[Records from a data source]
Target: NIFK
Organism: Homo sapiens
Identifier: Q9BYG3
Protein name: MKI67 FHA domain-interacting nucleolar phosphoprotein

Regulation collected from pathway and interaction resources:
GSK3B (Glycogen synthase kinase-3 beta) activates NIFK [BEL-Large-Corpus, HPRD, PhosphoNetworks, PhosphoPoint, PhosphoSite, SIGNOR, iPTMnet, phosphoELM; PMID 11342549, 16244663, 16565220, 17081983, 15212693]
CDK1 (Cyclin-dependent kinase 1) activates NIFK [HPRD, PhosphoSite, REACH, SIGNOR, Sparser, iPTMnet, phosphoELM; PMID 11342549, 16244663, 25826659, 32978522]
GSK3A (Glycogen synthase kinase-3 alpha) activates NIFK [HPRD, PhosphoNetworks, PhosphoPoint, PhosphoSite, SIGNOR, iPTMnet, phosphoELM; PMID 11342549, 16244663, 16565220, 17081983]
Phosphorylation at Ser230 by GSK3A [HPRD, KEA, PhosphoSite, phosphoELM; PMID 16244663]; GSK3B [HPRD, KEA, PhosphoSite, phosphoELM; PMID 16244663]
Phosphorylation at Thr234 by GSK3B [BEL-Large-Corpus, HPRD, KEA, PhosphoNetworks, PhosphoSite, SIGNOR, phosphoELM; PMID 11342549, 16244663, 16565220, 17081983, 15212693]; GSK3A [HPRD, KEA, PhosphoNetworks, PhosphoSite, SIGNOR, phosphoELM; PMID 11342549, 16244663, 16565220, 17081983]
Phosphorylation at Thr238 by CDK1 [HPRD, PhosphoSite, REACH, SIGNOR, Sparser, phosphoELM; PMID 16244663, 25826659]
Binding partners, no direction known: MKI67 [DIP, DOMINO, HINT, HPRD, IntAct, Lit-BM-17, SPIKE; PMID 11342549, 16244663, 14659764, 26949251]

Intercellular roles and location: intracellular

Exercise description:
Your task is to retype the entries verbatim, starting with the line that holds "Identifier: Q9BYG3" and stopping after the line that holds "Binding partners, no".

Written reply:
Identifier: Q9BYG3
Protein name: MKI67 FHA domain-interacting nucleolar phosphoprotein

Regulation collected from pathway and interaction resources:
GSK3B (Glycogen synthase kinase-3 beta) activates NIFK [BEL-Large-Corpus, HPRD, PhosphoNetworks, PhosphoPoint, PhosphoSite, SIGNOR, iPTMnet, phosphoELM; PMID 11342549, 16244663, 16565220, 17081983, 15212693]
CDK1 (Cyclin-dependent kinase 1) activates NIFK [HPRD, PhosphoSite, REACH, SIGNOR, Sparser, iPTMnet, phosphoELM; PMID 11342549, 16244663, 25826659, 32978522]
GSK3A (Glycogen synthase kinase-3 alpha) activates NIFK [HPRD, PhosphoNetworks, PhosphoPoint, PhosphoSite, SIGNOR, iPTMnet, phosphoELM; PMID 11342549, 16244663, 16565220, 17081983]
Phosphorylation at Ser230 by GSK3A [HPRD, KEA, PhosphoSite, phosphoELM; PMID 16244663]; GSK3B [HPRD, KEA, PhosphoSite, phosphoELM; PMID 16244663]
Phosphorylation at Thr234 by GSK3B [BEL-Large-Corpus, HPRD, KEA, PhosphoNetworks, PhosphoSite, SIGNOR, phosphoELM; PMID 11342549, 16244663, 16565220, 17081983, 15212693]; GSK3A [HPRD, KEA, PhosphoNetworks, PhosphoSite, SIGNOR, phosphoELM; PMID 11342549, 16244663, 16565220, 17081983]
Phosphorylation at Thr238 by CDK1 [HPRD, PhosphoSite, REACH, SIGNOR, Sparser, phosphoELM; PMID 16244663, 25826659]
Binding partners, no direction known: MKI67 [DIP, DOMINO, HINT, HPRD, IntAct, Lit-BM-17, SPIKE; PMID 11342549, 16244663, 14659764, 26949251]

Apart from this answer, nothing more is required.